The 5 Top Mistakes When Drafting And Negotiating Contracts

1. Potential Business Partners

Commercial litigation is usually the result of five common mistakes in negotiating, and drafting contracts. The first is an inadequate knowledge of future business partners. Potential business partners must be investigated to determine their desirability. This includes a credit search, and a litigation search. Any legal disputes, or litigation in the past is an excellent representation of the partners nature, and suitability. 

2. Due Diligence

Once a partner appears reputable, and reliable, due diligence should be the next step. Taking a calculated risk is unacceptable, and a risk benefit analysis is necessary. If this is not possible, provisions for warranties, compensation, and contractual assumptions should be included. 

3. The Contract

All contracts should be reviewed, and approved by a Palm Springs business transaction law firm. This investment identifies risks, and determines the necessity of any future legal involvement. Contracts must be appropriate, reviewed, evaluated, and in accordance with any new laws or they may not be enforceable. 

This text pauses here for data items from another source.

# LJP009 MCF7 24H-PD-0325901-10

Organism: Homo sapiens
Source: Enrichr library LINCS L1000 Chem Pert
Set type: genes differentially expressed after treatment with a drug or compound
Resource: https://clue.io/

Up-regulated or higher (60):
- RGS5 (regulator of G protein signaling 5)
- STC2 (stanniocalcin 2)
- SFTPB (surfactant protein B)
- S100A11 (S100 calcium binding protein A11)
- DRAM1 (DNA damage regulated autophagy modulator 1)
- DUSP1 (dual specificity phosphatase 1)
- MVP (major vault protein)
- DIPK1A (divergent protein kinase domain 1A)
- CSTA (cystatin A)
- NELL2 (neural EGFL like 2)
- CD55 (CD55 molecule (Cromer blood group))
- GPER1 (G protein-coupled estrogen receptor 1)
- SFTPC (surfactant protein C)
- COL4A2 (collagen type IV alpha 2 chain)
- LAMP3 (lysosome associated membrane protein 3)
- MYO6 (myosin VI)
- IL32 (interleukin 32)
- COL3A1 (collagen type III alpha 1 chain)
- CHGB (chromogranin B)
- HTATIP2 (HIV-1 Tat interactive protein 2)
- RGS10 (regulator of G protein signaling 10)
- TBC1D9B (TBC1 domain family member 9B)
- DAB2 (DAB adaptor protein 2)
- GDF15 (growth differentiation factor 15)
- DNAJC12 (DnaJ heat shock protein family (Hsp40) member C12)
- AQP3 (aquaporin 3 (Gill blood group))
- SHTN1 (shootin 1)
- CD24 (CD24 molecule)
- PERP (p53 apoptosis effector related to PMP22)
- KRT14 (keratin 14)
- GABRP (gamma-aminobutyric acid type A receptor subunit pi)
- SLC39A6 (solute carrier family 39 member 6)
- AMDHD2 (amidohydrolase domain containing 2)
- HEBP1 (heme binding protein 1)
- ABAT (4-aminobutyrate aminotransferase)
- NDRG1 (N-myc downstream regulated 1)
- KCTD12 (potassium channel tetramerization domain containing 12)
- MMP7 (matrix metallopeptidase 7)
- CDH1 (cadherin 1)
- GHR (growth hormone receptor)
- GATA3 (GATA binding protein 3)
- ABLIM1 (actin binding LIM protein 1)
- ENPP2 (ectonucleotide pyrophosphatase/phosphodiesterase 2)
- TRIM33 (tripartite motif containing 33)
- APOD (apolipoprotein D)
- H2BC12 (H2B clustered histone 12)
- LPCAT1 (lysophosphatidylcholine acyltransferase 1)
- SFTPA2 (surfactant protein A2)
- H2AC6 (H2A clustered histone 6)
- NBEA (neurobeachin)
- SCD (stearoyl-CoA desaturase)
- ELF3 (E74 like ETS transcription factor 3)
- MARCHF8 (membrane associated ring-CH-type finger 8)
- TNS1 (tensin 1)
- SCGB1A1 (secretoglobin family 1A member 1)
- TACSTD2 (tumor associated calcium signal transducer 2)
- S100A4 (S100 calcium binding protein A4)
- VTCN1 (V-set domain containing T cell activation inhibitor 1)
- FBP1 (fructose-bisphosphatase 1)
- TTC39A (tetratricopeptide repeat domain 39A)

Down-regulated or lower (52):
HAL, MFAP5, COL10A1, RPS21, CALR, COMP, EIF5, IFRD2, TNS3, SFRP4, PDE4B, ENPP1, PXMP2, GPX2, MCL1, GPM6B, LRRC15, ITGB5, FBN1, TIMP3, S100P, ITM2A, F2RL1, CGRRF1, CYTL1,
GPX3, RANBP1, CSGALNACT1, CRELD2, INHBA, SPOCK1, PLOD2, THBS1, NOL3, H2BC8, DUSP4, CNN3, CD200, SCG5, CD44, FOSL1, ASPN, CCK, GGH, PER2, PLAU, DHX9, TCN1, EREG, C6orf62,
MINDY1, PRSS23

4. The Terms and Provisions

All contracts must have terms, and unambiguous provisions that are well defined. When individuals are trying to avoid the obligations of a contract, they will use contractual ambiguities. Although this risk cannot be eliminated, a careful drafting can prevent loopholes, and increase the chances the contract can be fulfilled.

5. The Choice of Law Provision

State laws should be identified before a contract is construed. If litigation occurs, and no choice of law provision exists, this may result in an expensive, and frustrating fact analysis. Contracts can be confusing, and consulting a law firm first makes the process easier, and helps prevent future litigation.